### Task
Go through the records and copy each line where the string "Deoxyadenosine" occurs.
*** Opening Task input ***
Oxaloacetate <=> L-Aspartate. L-Aspartate + H2O + Oxygen <=> Oxaloacetate + Ammonia + Hydrogen peroxide (R00357, EC 1.4.3.16). Catalysed by L-aspartate oxidase: VL20_4849.
2-Oxoglutarate <=> Succinyl-CoA. 2-Oxoglutarate + CoA + NAD+ <=> Succinyl-CoA + CO2 + NADH + H+ (R08549, EC 1.2.1.105). Catalysed by dihydrolipoyl dehydrogenase: VL20_5845.
D-Glutamate <=> D-Glutamine. D-Glutamine + H2O <=> D-Glutamate + Ammonia (R01579, EC 3.5.1.2). Catalysed by glutaminase: VL20_2463, VL20_4785; phosphoribosylformylglycinamidine synthase subunit PurQ / glutaminase: VL20_946.
trans,trans-Farnesyl diphosphate <=> Squalene. 2 trans,trans-Farnesyl diphosphate + NADPH + H+ <=> Squalene + 2 Diphosphate + NADP+ (R06223, EC 2.5.1.21). Catalysed by farnesyl-diphosphate farnesyltransferase: VL20_3202.
(S)-3-Hydroxyisobutyrate <=> (S)-Methylmalonate semialdehyde. (S)-3-Hydroxyisobutyrate + NAD+ <=> (S)-Methylmalonate semialdehyde + NADH + H+ (R05066, EC 1.1.1.31). Catalysed by 3-hydroxyisobutyrate dehydrogenase: VL20_1164, VL20_2823.
(S)-Methylmalonate semialdehyde <=> Methylmalonate. (S)-Methylmalonate semialdehyde + NAD+ + H2O <=> Methylmalonate + NADH + H+ (R03869, EC 1.2.1.3). Catalysed by aldehyde dehydrogenase (NAD+): VL20_6276.
Phenylpyruvate <=> 2-Hydroxyphenylacetate. Phenylpyruvate + Oxygen <=> 2-Hydroxyphenylacetate + CO2 (R01372, EC 1.13.11.27). Catalysed by 4-hydroxyphenylpyruvate dioxygenase: VL20_3085.
Phenylpyruvate <=> 2-Hydroxy-3-phenylpropenoate (R01378, EC 5.3.2.1). Catalysed by phenylpyruvate tautomerase: VL20_5280.
2-Phenylacetamide <=> Phenylacetic acid. 2-Phenylacetamide + H2O <=> Phenylacetic acid + Ammonia (R02540, EC 3.5.1.4). Catalysed by amidase: VL20_6014.
3-(4-Hydroxyphenyl)pyruvate <=> 2-Hydroxy-3-(4-hydroxyphenyl)propenoate (R03342, EC 5.3.2.1). Catalysed by phenylpyruvate tautomerase: VL20_5280.
Mandelonitrile <=> Prunasin. Prunasin + H2O <=> Mandelonitrile + D-Glucose (R02558, EC 3.2.1.21). Catalysed by beta-glucosidase: VL20_24.
Prunasin <=> Amygdalin. Prunasin + D-Glucose <=> Amygdalin + H2O (R02985, EC 3.2.1.21). Catalysed by beta-glucosidase: VL20_24.
Quercetin <=> Isoquercitrin. Isoquercitrin + H2O <=> Quercetin + beta-D-Glucose (R13065, EC 3.2.1.21). Catalysed by beta-glucosidase: VL20_24.
Itaconate <=> Itaconyl-CoA. ATP + Itaconate + CoA <=> ADP + Orthophosphate + Itaconyl-CoA (R02404, EC 6.2.1.5). Catalysed by succinyl-CoA synthetase alpha subunit: VL20_5288; succinyl-CoA synthetase beta subunit: VL20_5289.
D-Fructose 6-phosphate <=> D-Fructose 1,6-bisphosphate. Diphosphate + D-Fructose 6-phosphate <=> Orthophosphate + D-Fructose 1,6-bisphosphate (R00764, EC 2.7.1.90). Catalysed by ATP-dependent phosphofructokinase / diphosphate-dependent phosphofructokinase: VL20_1568, VL20_5513.
D-Ribulose 5-phosphate <=> D-Ribulose. ATP + D-Ribulose <=> ADP + D-Ribulose 5-phosphate (R01526, EC 2.7.1.47). Catalysed by D-ribulokinase: VL20_740.
GTP <=> Guanosine 3'-diphosphate 5'-triphosphate. ATP + GTP <=> AMP + Guanosine 3'-diphosphate 5'-triphosphate (R00429, EC 2.7.6.5). Catalysed by GTP diphosphokinase / guanosine-3',5'-bis(diphosphate) 3'-diphosphatase: VL20_1515.
Guanosine 3'-diphosphate 5'-triphosphate <=> Guanosine 3',5'-bis(diphosphate). Guanosine 3'-diphosphate 5'-triphosphate + H2O <=> Guanosine 3',5'-bis(diphosphate) + Orthophosphate (R03409, EC 3.6.1.11, 3.6.1.40). Catalysed by exopolyphosphatase / guanosine-5'-triphosphate,3'-diphosphate pyrophosphatase: VL20_1462.
Guanosine 3',5'-bis(diphosphate) <=> GDP. Guanosine 3',5'-bis(diphosphate) + H2O <=> GDP + Diphosphate (R00336, EC 3.1.7.2). Catalysed by GTP diphosphokinase / guanosine-3',5'-bis(diphosphate) 3'-diphosphatase: VL20_1515.
GDP <=> GTP. GTP + Pyruvate <=> GDP + Phosphoenolpyruvate (R00430, EC 2.7.1.40). Catalysed by pyruvate kinase: VL20_1230, VL20_407, VL20_5177.
GTP <=> 3',5'-Cyclic GMP. GTP <=> 3',5'-Cyclic GMP + Diphosphate (R00434, EC 4.6.1.1). Catalysed by adenylate cyclase: VL20_2605, VL20_3903.
Xanthosine 5'-phosphate <=> Xanthosine. Xanthosine 5'-phosphate + H2O <=> Xanthosine + Orthophosphate (R02719, EC 3.1.3.5). Catalysed by 5'/3'-nucleotidase: VL20_5858; 5'-nucleotidase / UDP-sugar diphosphatase: VL20_2352.
dGTP <=> dGMP. dGTP + H2O <=> dGMP + Diphosphate (R01855, EC 3.6.1.-). Catalysed by XTP/dITP diphosphohydrolase: VL20_230.
Deoxyguanosine <=> dGMP. dGMP + H2O <=> Deoxyguanosine + Orthophosphate (R01968, EC 3.1.3.5). Catalysed by 5'/3'-nucleotidase: VL20_5858; 5'-nucleotidase / UDP-sugar diphosphatase: VL20_2352.
Tetrahydrofolate <=> 10-Formyltetrahydrofolate. 10-Formyltetrahydrofolate + H2O <=> Formate + Tetrahydrofolate (R00944, EC 3.5.1.10). Catalysed by formyltetrahydrofolate deformylase: VL20_1529.
Folinic acid <=> 5,10-Methenyltetrahydrofolate. ATP + Folinic acid + H+ <=> ADP + Orthophosphate + 5,10-Methenyltetrahydrofolate (R02301, EC 6.3.3.2). Catalysed by 5-formyltetrahydrofolate cyclo-ligase: VL20_1407.
Tetrahydrofolate <=> 10-Formyltetrahydrofolate. L-Methionyl-tRNA + 10-Formyltetrahydrofolate <=> Tetrahydrofolate + N-Formylmethionyl-tRNA (R03940, EC 2.1.2.9). Catalysed by methionyl-tRNA formyltransferase: VL20_1550.
Tetrahydrofolate <=> 5,10-Methenyltetrahydrofolate. 5'-Phosphoribosylglycinamide + 5,10-Methenyltetrahydrofolate + H2O <=> 5'-Phosphoribosyl-N-formylglycinamide + Tetrahydrofolate (R04326, EC 2.1.2.2). Catalysed by phosphoribosylglycinamide formyltransferase 1: VL20_2152.
Thiosulfate <=> Sulfite. Thiosulfate + Cyanide ion <=> Sulfite + Thiocyanate (R01931, EC 2.8.1.1). Catalysed by thiosulfate/3-mercaptopyruvate sulfurtransferase: VL20_1671, VL20_667.
Adenosine <=> Adenine. Adenosine + Orthophosphate <=> Adenine + alpha-D-Ribose 1-phosphate (R01561, EC 2.4.2.1). Catalysed by purine-nucleoside/S-methyl-5'-thioadenosine phosphorylase / adenosine deaminase: VL20_1549.
AMP <=> Adenine. AMP + Diphosphate <=> Adenine + 5-Phospho-alpha-D-ribose 1-diphosphate (R00190, EC 2.4.2.7). Catalysed by adenine phosphoribosyltransferase: VL20_3774.
ATP <=> 3',5'-Cyclic AMP. ATP <=> 3',5'-Cyclic AMP + Diphosphate (R00089, EC 4.6.1.1). Catalysed by adenylate cyclase: VL20_2605, VL20_3903.
dATP <=> dADP. dATP + Pyruvate <=> dADP + Phosphoenolpyruvate (R01138, EC 2.7.1.40). Catalysed by pyruvate kinase: VL20_1230, VL20_407, VL20_5177.
dADP <=> dAMP. ATP + dAMP <=> ADP + dADP (R01547, EC 2.7.4.3). Catalysed by adenylate kinase: VL20_981.
dAMP <=> Deoxyadenosine. dAMP + H2O <=> Deoxyadenosine + Orthophosphate (R02088, EC 3.1.3.5). Catalysed by 5'/3'-nucleotidase: VL20_5858; 5'-nucleotidase / UDP-sugar diphosphatase: VL20_2352.
Deoxyadenosine <=> Deoxyinosine. Deoxyadenosine + H2O <=> Deoxyinosine + Ammonia (R02556, EC 3.5.4.4). Catalysed by adenosine deaminase: VL20_5838.
S-Sulfanylglutathione <=> Sulfite. S-Sulfanylglutathione + Oxygen + H2O <=> Glutathione + Sulfite (R08678, EC 1.13.11.18). Catalysed by sulfur dioxygenase: VL20_2736.
L-Methionine <=> L-Methionine S-oxide. L-Methionine + Thioredoxin disulfide + H2O <=> L-Methionine S-oxide + Thioredoxin (R02025, EC 1.8.4.14). Catalysed by L-methionine (R)-S-oxide reductase: VL20_4321.
Cob(I)yrinate a,c diamide <=> Adenosyl cobyrinate a,c diamide. Cob(I)yrinate a,c diamide + ATP <=> Adenosyl cobyrinate a,c diamide + Triphosphate (R05220, EC 2.5.1.17). Catalysed by cob(I)alamin adenosyltransferase: VL20_4054.
Phytyl diphosphate <=> Geranylgeranyl diphosphate. Geranylgeranyl diphosphate + 3 H+ + 3 NADPH <=> Phytyl diphosphate + 3 NADP+ (R02063, EC 1.3.1.83). Catalysed by geranylgeranyl diphosphate/geranylgeranyl-bacteriochlorophyllide a reductase: VL20_2943.
1-(5'-Phosphoribosyl)-5-amino-4-imidazolecarboxamide <=> 5-Amino-4-imidazolecarboxyamide. 1-(5'-Phosphoribosyl)-5-amino-4-imidazolecarboxamide + Diphosphate <=> 5-Amino-4-imidazolecarboxyamide + 5-Phospho-alpha-D-ribose 1-diphosphate (R04378, EC 2.4.2.7). Catalysed by adenine phosphoribosyltransferase: VL20_3774.
D-Fructose <=> D-Fructose 6-phosphate. ATP + D-Fructose <=> ADP + D-Fructose 6-phosphate (R00760, EC 2.7.1.4). Catalysed by fructokinase: VL20_1087.
D-Fructose 1-phosphate <=> Glycerone phosphate. D-Fructose 1-phosphate <=> Glycerone phosphate + D-Glyceraldehyde (R02568, EC 4.1.2.13). Catalysed by fructose-bisphosphate aldolase, class II: VL20_798.
beta-D-Glucose <=> beta-D-Glucose 6-phosphate. ATP + beta-D-Glucose <=> ADP + beta-D-Glucose 6-phosphate (R01600, EC 2.7.1.2). Catalysed by glucokinase: VL20_4953; glucokinase: VL20_4074.
CTP <=> CMP. CTP + H2O <=> CMP + Diphosphate (R00515, EC 3.6.1.-). Catalysed by nucleoside triphosphate pyrophosphatase: VL20_4008.
CMP <=> Cytidine. CMP + H2O <=> Cytidine + Orthophosphate (R00511, EC 3.1.3.5). Catalysed by 5'/3'-nucleotidase: VL20_5858; 5'-nucleotidase / UDP-sugar diphosphatase: VL20_2352.
Cytidine <=> Uridine. Cytidine + H2O <=> Uridine + Ammonia (R01878, EC 3.5.4.5). Catalysed by cytidine deaminase: VL20_1713.
Uracil <=> Cytosine. Cytosine + H2O <=> Uracil + Ammonia (R00974, EC 3.5.4.1). Catalysed by cytosine/creatinine deaminase: VL20_1287.
CDP <=> CMP. ATP + CMP <=> ADP + CDP (R00512, EC 2.7.4.25). Catalysed by pantoate ligase / CMP/dCMP kinase: VL20_6398.
dUDP <=> dUMP. ATP + dUMP <=> ADP + dUDP (R02098, EC 2.7.4.9). Catalysed by dTMP kinase: VL20_2754.
dUMP <=> dCMP. dCMP + H2O <=> dUMP + Ammonia (R01663, EC 3.5.4.12). Catalysed by dCMP deaminase: VL20_2478.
*** Closing Task input ***
### Worked solution
dAMP <=> Deoxyadenosine. dAMP + H2O <=> Deoxyadenosine + Orthophosphate (R02088, EC 3.1.3.5). Catalysed by 5'/3'-nucleotidase: VL20_5858; 5'-nucleotidase / UDP-sugar diphosphatase: VL20_2352.
Deoxyadenosine <=> Deoxyinosine. Deoxyadenosine + H2O <=> Deoxyinosine + Ammonia (R02556, EC 3.5.4.4). Catalysed by adenosine deaminase: VL20_5838.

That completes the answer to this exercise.